Declining Population Growth and Wages
Abstract: Population growth is declining in the U.S. and around the world. I examine how declining population growth impacts wage growth and hiring. Using a labor search model with population growth, I show that declining population growth leads to lower hiring and wage growth. Exploiting variation across U.S. states and multiple instruments for working age population growth, I find that a 1pp decline in population growth is associated with a 1.2 to 1.3pp decline in 12 month wage growth and a 2.5 to 2.7pp decline in the monthly rate of hires out of unemployment.
Federal Reserve Publications
Has Durable Goods Spending Become Less Sensitive to Interest Rates?
Joint with Willem Van Zandweghe
Federal Reserve Bank of Kansas City Economic Review, fourth quarter, 98(4): 5-27.
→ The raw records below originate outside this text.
- ATP + D-mannose → ADP + D-mannose 6-phosphate in the periplasm. r146, encoded by 153099.
- acetyl-CoA + 1-alkyl-sn-glycero-3-phosphocholine → CoA + 2-acetyl-1-alkyl-sn-glycero-3-phosphocholine in the periplasm. r792, encoded by 155815.
- acyl-carrier protein + malonyl-CoA → CoA + malonyl-[acp] in the mitochondrion. r797, encoded by 155850.
- GTP + D-mannose 1-phosphate → GDP-mannose + diphosphate in the mitochondrion. r140, encoded by 175614.
- ATP + dCMP ⇌ ADP + dCDP in the mitochondrion. r668, encoded by 160137.
- ATP + dCDP ⇌ ADP + dCTP in the mitochondrion. r636, encoded by 147857.
- 7,8-dihydroneopterin → 2-amino-6-(hydroxymethyl)-7,8-dihydropteridin-4-ol + glycoaldehyde in the cytoplasm. r1035, encoded by 186910.
- 2-amino-6-(hydroxymethyl)-7,8-dihydropteridin-4-ol + ATP → (2-amino-4-hydroxy-7,8-dihydropteridin-6-yl)methyl trihydrogen diphosphate + AMP in the cytoplasm. r1034, encoded by 186910.
- (2-amino-4-hydroxy-7,8-dihydropteridin-6-yl)methyl trihydrogen diphosphate + 4-aminobenzoate → dihydropteroate + diphosphate in the cytoplasm. r1024, encoded by 186910.
- 2-amino-6-(hydroxymethyl)-7,8-dihydropteridin-4-ol + 4-aminobenzoate → dihydropteroate in the cytoplasm. r1025, encoded by 186910.
- H2O + leukotriene A4 → leukotriene B4 in the cytoplasm. r933, encoded by 154307 or 180194.
- UDP-D-glucuronate → CO2 + UDP-D-xylose in the mitochondrion. r118, encoded by 113132.
- 3-acylpyruvate + H2O → fumarate + pyruvate in the mitochondrion. r524, encoded by 104098.
- H2O + 2-oxoglutaramate → 2-oxoglutarate + NH3 in the cytoplasm. r290, no gene assigned.
- ATP + D-gluconate → ADP + 6-phospho-D-gluconate in the cytoplasm. r39, encoded by 155465.
- ATP + D-glucosamine → ADP + D-glucosamine 6-phosphate in the periplasm. r196, encoded by 153099.
- 1,3-beta-D-glucan → alpha-D-glucose in the extracellular. r204, encoded by 128967.
- AMP + H2O → IMP + NH3 in the cytoplasm. r563, encoded by 173785 or 139349.
- H2O + 3',5'-cyclic GMP → GMP in the periplasm. r565, encoded by 137572 or 104316 or 118892 or 136316.
- H2O + 3',5'-cyclic GMP → GMP in the cytoplasm. r564, encoded by 105088 or 140733 or 104316 or 162082 or 191379.
- L-threonine → acetaldehyde + glycine in the mitochondrion. r366, encoded by 112612 or 155528 or 26924.
- L-aspartate 4-semialdehyde + NADPH → L-homoserine + NADP(+) in the mitochondrion. r363, encoded by 187071.
- H2O + Methacrylyl CoA → (S)-3-hydroxy-isobutyryl-CoA in the cytoplasm. r429, encoded by 156794.
- ATP + sulfate → 5'-adenylyl sulfate + diphosphate in the mitochondrion. r582, encoded by 104093.
- H2O + XTP → diphosphate + xanthosine 5'-phosphate in the cytoplasm. r580, encoded by 186198.
- crotonoyl-CoA + H2O ⇌ (R)-3-hydroxybutanoyl-CoA in the mitochondrion. r109, no gene assigned.
- ATP + CoA + propionate → AMP + diphosphate + propionyl-CoA in the cytoplasm. r101, encoded by 135024.
- S-adenosyl-L-methionine → 5'-S-methyl-5'-thioadenosine + 1-aminocyclopropanecarboxylate in the periplasm. r105, encoded by 94652.
- H2O + ceramide phosphocholines → ceramides + choline phosphate in the extracellular. r735, encoded by 160014 or 128183.
- ceramides + H2O → carboxylate + Sphingosine in the extracellular. r752, encoded by 110036.
- H2O + ceramide phosphocholines → ceramides + choline phosphate in the cytoplasm. r736, encoded by 160014 or 128183.
- ceramides + UDP-glucose → Glucosyl-ceramide + UDP in the periplasm. r737, encoded by 107727.
- ATP + dTDP ⇌ ADP + dTTP in the mitochondrion. r638, encoded by 147857.
- dihydroceramides → phytoceramides in the cytoplasm. r733, encoded by 75416 or 120511 or 184186.
- ATP + dUDP ⇌ ADP + dUTP in the mitochondrion. r634, encoded by 147857.
- dUTP + H2O → dUMP + diphosphate in the mitochondrion. r606, encoded by 160585.
- ATP + dGDP ⇌ ADP + dGTP in the mitochondrion. r632, encoded by 147857.
- ATP → diphosphate + 3',5'-cyclic AMP in the cytoplasm. r546, encoded by 126456 or 126447 or 157562.
- H2O + 3',5'-cyclic AMP → AMP in the cytoplasm. r566, encoded by 105088 or 140733 or 104316 or 162082 or 191379.
- H2O + maltotriose → alpha-D-glucose + maltose in the extracellular. r183, encoded by 43667.
- H2O + maltose → 2 alpha-D-glucose in the extracellular. r156, encoded by 108925 or 43667.
- maltotetraose + phosphate → alpha-D-glucose 1-phosphate + maltotriose in the cytoplasm. r182, encoded by 152756 or 173013.
- H2O + maltotriose → alpha-D-glucose + maltose in the cytoplasm. r184, encoded by 85502 or 108925.
- H2O + maltose → 2 alpha-D-glucose in the cytoplasm. r155, encoded by 85502 or 108925.
- ATP + phytosphingosine → ADP + phytosphingosine 1-phosphate in the cytoplasm. r741, encoded by 156522 or 162465.
- ATP + sphinganine → ADP + sphinganine 1-phosphate in the mitochondrion. r740, encoded by 162465.
- sphinganine 1-phosphate → hexadecanal + ethanolamine phosphate in the mitochondrion. r745, encoded by 115958.
- ATP + Sphingosine ⇌ ADP + sphingosine 1-phosphate in the cytoplasm. r743, encoded by 156522 or 162465.
- ATP + phytosphingosine → ADP + phytosphingosine 1-phosphate in the mitochondrion. r742, encoded by 162465.
- phytosphingosine 1-phosphate → hexadecanal + ethanolamine phosphate in the mitochondrion. r746, encoded by 115958.
- ATP + Sphingosine ⇌ ADP + sphingosine 1-phosphate in the mitochondrion. r744, encoded by 162465.
- phytosphingosine 1-phosphate → phosphate + phytosphingosine in the periplasm. r747, encoded by 12518.
- NADPH + oxygen + phytosphingosine → Delta8-phytosphingenine + 2 H2O + NADP(+) in the periplasm. r738, encoded by 105367.
- sphingosine 1-phosphate → phosphate + Sphingosine in the periplasm. r749, encoded by 12518.
- sphinganine 1-phosphate → phosphate + sphinganine in the periplasm. r748, encoded by 12518.
- sphinganine → phytosphingosine in the periplasm. r732, encoded by 75416 or 120511 or 184186.
- acyl CoAs + sphinganine → dihydroceramides + CoA in the periplasm. r731, encoded by 44243 or 22221 or 139146 or 155430.
- dihydroceramides + H2O → carboxylate + sphinganine in the periplasm. r734, encoded by 50803.
- 5-deoxy-D-ribofuranos-5-yl-ADP + H2O → AMP + D-ribose 5-phosphate in the cytoplasm. r568, no gene assigned.
- lauroyl-CoA + oxygen → trans-dodec-2-enoyl-CoA + hydrogen peroxide in the periplasm. r959, encoded by 45445.
- ATP + lipoic acid → lipoyl-AMP + diphosphate in the cytoplasm. r1142, encoded by 90905.
- apoprotein + lipoyl-AMP → AMP + protein N6-(lipoyl)lysine in the cytoplasm. r1143, encoded by 90905.
- L-threonine → NH3 + 2-oxobutanoate in the mitochondrion. r381, encoded by 155970.
- ADP + ATP → P1,P4-bis(5'-adenosyl) tetraphosphate + phosphate in the cytoplasm. r585, encoded by 86804.
- P1,P4-bis(5'-adenosyl) tetraphosphate + H2O → AMP + ATP in the cytoplasm. r586, no gene assigned.
- ATP + palmitate + CoA → AMP + palmitoyl-CoA + diphosphate in the mitochondrion. r848, encoded by 163725 or 111525 or 187057.
- 3-methyl-6-methoxy-2-octaprenyl-1,4-benzoquinone + oxygen → 3-demethylubiquinone-8 in the mitochondrion. r1099, encoded by 157063.
- 3-demethylubiquinone-8 + S-adenosyl-L-methionine → ubiquinone + S-adenosyl-L-homocysteine in the mitochondrion. r1101, encoded by 150969.
- NAD(+) + precorrins → NADH + sirohydrochlorin in the extracellular. r1089, encoded by 155921.
- sirohydrochlorin → siroheme in the extracellular. r1090, encoded by 155921.
- ATP + palmitate + CoA → AMP + palmitoyl-CoA + diphosphate in the periplasm. r849, encoded by 115038.
- palmitoyl-CoA + NADH + oxygen → hexadecenoyl-CoA + 2 H2O + NAD(+) in the periplasm. r861, encoded by 156614 or 186878.
- palmitoyl-CoA + oxygen → trans-hexadec-2-enoyl-CoA + hydrogen peroxide in the periplasm. r937, encoded by 45445.
- palmitoyl-CoA + L-serine → CO2 + CoA + 3-dehydrosphinganine in the periplasm. r727, encoded by 142178.
- ATP + pyridoxal → ADP + pyridoxal 5'-phosphate in the cytoplasm. r1067, encoded by 111181.
- L-ornithine ⇌ NH3 + L-proline in the mitochondrion. r321, encoded by 139984.
- ATP + L-proline + transfer RNA → AMP + L-prolyl-tRNA(Pro) + diphosphate in the mitochondrion. r319, encoded by 32820.
- L-serine → NH3 + pyruvate in the mitochondrion. r328, encoded by 154258 or 157757.
- phosphatidylethanolamines + S-adenosyl-L-methionine → phosphatidyl-N-methylethanolamines + S-adenosyl-L-homocysteine in the periplasm. r769, encoded by 127137.
- phosphatidyl-N-methylethanolamines + S-adenosyl-L-methionine → phosphatidyl-N-dimethylethanolamine + S-adenosyl-L-homocysteine in the periplasm. r788, encoded by 154748.
- phosphatidyl-N-dimethylethanolamine + S-adenosyl-L-methionine → phosphatidylcholines + S-adenosyl-L-homocysteine in the periplasm. r789, encoded by 154748.
Uroporphyrinogen III <=> Precorrin 2. 2 S-Adenosyl-L-methionine + Uroporphyrinogen III <=> 2 S-Adenosyl-L-homocysteine + Precorrin 2 (R03194, EC 2.1.1.107). Catalysed by uroporphyrin-III C-methyltransferase: cobA (DM82_394), cobA (DM82_5417); uroporphyrinogen III methyltransferase / synthase: DM82_446.
Anthranilate <=> Anthraniloyl-CoA. ATP + Anthranilate + CoA <=> AMP + Diphosphate + Anthraniloyl-CoA (R00982, EC 6.2.1.32). Catalysed by 2-aminobenzoate-CoA ligase: DM82_4584.
Anthraniloyl-CoA <=> 2-Methylquinolin-4-ol. Anthraniloyl-CoA + 2 Malonyl-CoA <=> 2-Methylquinolin-4-ol + 3 CO2 + 3 CoA (R12049, EC 2.3.1.-). Catalysed by acyl carrier protein: acpP (DM82_2059), DM82_2180, DM82_5834.
Indoleglycerol phosphate <=> Indole. Indoleglycerol phosphate <=> Indole + D-Glyceraldehyde 3-phosphate (R02340, EC 4.2.1.20). Catalysed by tryptophan synthase alpha chain: trpA; tryptophan synthase beta chain: trpB.
L-Methionine <=> S-Adenosyl-L-methionine. Orthophosphate + Diphosphate + S-Adenosyl-L-methionine <=> ATP + L-Methionine + H2O (R00177, EC 2.5.1.6). Catalysed by S-adenosylmethionine synthetase: metK (DM82_3398).
(2-Aminobenzoyl)acetyl-CoA <=> (2-Aminobenzoyl)acetate. (2-Aminobenzoyl)acetyl-CoA + H2O <=> (2-Aminobenzoyl)acetate + CoA (R11542, EC 3.1.2.32). Catalysed by 2-aminobenzoylacetyl-CoA thioesterase: DM82_4588.
L-4-Hydroxyphenylglycine + L-Arginine + L-Serine <=> Nocardicin G. 5 ATP + 3 L-4-Hydroxyphenylglycine + L-Arginine + L-Serine + H2O <=> 5 AMP + 5 Diphosphate + Nocardicin G + L-4-Hydroxyphenylglycyl-L-arginine (R10880). Catalysed by MbtH protein: DM82_1259, DM82_1684, mbtH (DM82_4024), DM82_5251.
Phosphoenolpyruvate <=> 3-Phosphonopyruvate (R00661, EC 5.4.2.9). Catalysed by phosphoenolpyruvate phosphomutase: aepX (DM82_2520), aepX (DM82_4611), aepX (DM82_4705), aepX (DM82_5468).
3-Phosphonopyruvate <=> Phosphonoacetaldehyde. 3-Phosphonopyruvate <=> Phosphonoacetaldehyde + CO2 (R04053, EC 4.1.1.82). Catalysed by phosphonopyruvate decarboxylase: aepY (DM82_4610), aepY (DM82_4704).
dTDP-3,4-dioxo-2,6-dideoxy-D-glucose <=> dTDP-3-amino-2,3,6-trideoxy-4-keto-D-glucose. dTDP-3,4-dioxo-2,6-dideoxy-D-glucose + L-Glutamate <=> dTDP-3-amino-2,3,6-trideoxy-4-keto-D-glucose + 2-Oxoglutarate (R06631, EC 2.6.1.-). Catalysed by dTDP-3-amino-2,3,6-trideoxy-4-keto-D-glucose/dTDP-3-amino-3,4,6-trideoxy-alpha-D-glucose/dTDP-2,6-dideoxy-D-kanosamine transaminase: DM82_922.
dTDP-3-oxo-4,6-dideoxy-D-glucose <=> dTDP-3-amino-3,4,6-trideoxy-D-glucose. dTDP-3-oxo-4,6-dideoxy-D-glucose + L-Glutamate <=> dTDP-3-amino-3,4,6-trideoxy-D-glucose + 2-Oxoglutarate (R06426, EC 2.6.1.106). Catalysed by dTDP-3-amino-2,3,6-trideoxy-4-keto-D-glucose/dTDP-3-amino-3,4,6-trideoxy-alpha-D-glucose/dTDP-2,6-dideoxy-D-kanosamine transaminase: DM82_922.
dTDP-3-oxo-2,6-dideoxy-D-glucose <=> dTDP-2,6-dideoxy-D-kanosamine (R08928). Catalysed by dTDP-3-amino-2,3,6-trideoxy-4-keto-D-glucose/dTDP-3-amino-3,4,6-trideoxy-alpha-D-glucose/dTDP-2,6-dideoxy-D-kanosamine transaminase: DM82_922.
Prephenate <=> L-Arogenate. Oxaloacetate + L-Arogenate <=> L-Aspartate + Prephenate (R01731, EC 2.6.1.57). Catalysed by aromatic-amino-acid transaminase: tyrB, DM82_4454, DM82_4930.
L-Arogenate <=> L-Phenylalanine. L-Arogenate <=> L-Phenylalanine + H2O + CO2 (R00691, EC 4.2.1.51, 4.2.1.91). Catalysed by cyclohexadienyl dehydratase: DM82_3117; chorismate mutase / prephenate dehydratase: pheA.
3-Dehydroshikimate <=> 3,4-Dihydroxybenzoate. 3-Dehydroshikimate <=> 3,4-Dihydroxybenzoate + H2O (R01627, EC 4.2.1.118). Catalysed by 3-dehydroshikimate dehydratase: DM82_4414.
L-Glutamate + L-Cysteine => gamma-L-Glutamyl-L-cysteine. ATP + L-Glutamate + L-Cysteine <=> ADP + Orthophosphate + gamma-L-Glutamyl-L-cysteine (R00894, EC 6.3.2.2). Catalysed by glutamate---cysteine ligase: gshA (DM82_3283), gshA (DM82_3651).
L-Histidine => Hercynine. L-Histidine + 3 S-Adenosyl-L-methionine + H+ <=> Hercynine + 3 S-Adenosyl-L-homocysteine (R01169, EC 2.1.1.44). Catalysed by L-histidine Nalpha-methyltransferase: egtD (DM82_4806).
trans,trans-Farnesyl diphosphate <=> di-trans,poly-cis-Undecaprenyl diphosphate. trans,trans-Farnesyl diphosphate + 8 Isopentenyl diphosphate <=> di-trans,poly-cis-Undecaprenyl diphosphate + 8 Diphosphate (R06447, EC 2.5.1.31). Catalysed by undecaprenyl diphosphate synthase: uppS (DM82_1739).
trans,trans-Farnesyl diphosphate <=> all-trans-Octaprenyl diphosphate. trans,trans-Farnesyl diphosphate + 5 Isopentenyl diphosphate <=> all-trans-Octaprenyl diphosphate + 5 Diphosphate (R09248, EC 2.5.1.90). Catalysed by octaprenyl-diphosphate synthase: DM82_2671.
S-Farnesyl protein <=> Protein C-terminal S-farnesyl-L-cysteine. S-Farnesyl protein + H2O <=> Protein C-terminal S-farnesyl-L-cysteine + Peptide (R09845, EC 3.4.24.84). Catalysed by STE24 endopeptidase: DM82_2108.
Acyl-carrier protein + Malonyl-CoA <=> Malonyl-[acyl-carrier protein]. Malonyl-CoA + Acyl-carrier protein <=> CoA + Malonyl-[acyl-carrier protein] (R01626, EC 2.3.1.39). Catalysed by [acyl-carrier-protein] S-malonyltransferase: fabD (DM82_2061), mdcH (DM82_777).
Acetyl-CoA <=> Malonyl-CoA. ATP + Acetyl-CoA + HCO3- <=> ADP + Orthophosphate + Malonyl-CoA (R00742, EC 6.4.1.2). Catalysed by acetyl-CoA carboxylase, biotin carboxylase subunit: DM82_1349, accC (DM82_2648), accC (DM82_4198); acetyl-CoA carboxylase carboxyl transferase subunit alpha: accA (DM82_1843), accA (DM82_4837); acetyl-CoA carboxylase carboxyl transferase subunit beta: accD (DM82_5945); acetyl-CoA carboxylase biotin carboxyl carrier protein: accB (DM82_2647), DM82_4199.
Acetaldehyde <=> Acetate. Acetaldehyde + NAD+ + H2O <=> Acetate + NADH + H+ (R00710, EC 1.2.1.3). Catalysed by aldehyde dehydrogenase (NAD+): DM82_1437, DM82_450.
Acetate <=> Acetyl-CoA. ATP + Acetate + CoA <=> AMP + Diphosphate + Acetyl-CoA (R00235, EC 6.2.1.1). Catalysed by acetyl-CoA synthetase: acs (DM82_4474), DM82_4713, DM82_820.
Propanoyl-CoA + Acetyl-CoA <=> 2-Methylacetoacetyl-CoA. Propanoyl-CoA + Acetyl-CoA <=> CoA + 2-Methylacetoacetyl-CoA (R00927, EC 2.3.1.16). Catalysed by acetyl-CoA acyltransferase: DM82_1595, DM82_2719, DM82_78.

What Drivers Consumer Debt Dynamics?
Joint with Edward Knotek II
Federal Reserve Bank of Kansas City Economic Review, fourth quarter, 97(4): 31-54.
Resting Papers
Consumer Debt Dynamics: Follow the Increasers
Joint with Edward Knotek II
Abstract: Consumer debt played a central role in creating the U.S. housing bubble, the ensuing housing downturn, and the Great Recession, and it has been blamed as a factor in the weak subsequent recovery as well. This paper uses micro-level data to decompose consumer debt dynamics by separating the actions of consumer debt increasers and decreasers, and then further decomposing movements into percentage (extensive) and size (intensive) margins among the increasers and decreasers. We view such a decomposition as informative for macroeconomic models featuring a central role for consumer debt. Using this framework, we show that variations in borrowing activity among the increasers explain four times as much of the total variation in consumer debt as variations among the decreasers who are shedding debt, whether through paydowns or defaults. We provide micro-level evidence of a large and sustained decline in the percentage of increasers during the financial crisis that is qualitatively consistent with a binding zero lower bound on nominal interest rates, and evidence of a cycle in the average size of debt changes among the increasers that is related to rising collateral values pre-crisis coupled with additional financial frictions after the crisis. In the context of heterogeneous agent models with uninsurable idiosyncratic risk, we show how the percentage of increasers can help to discipline the contours of consumer deleveraging.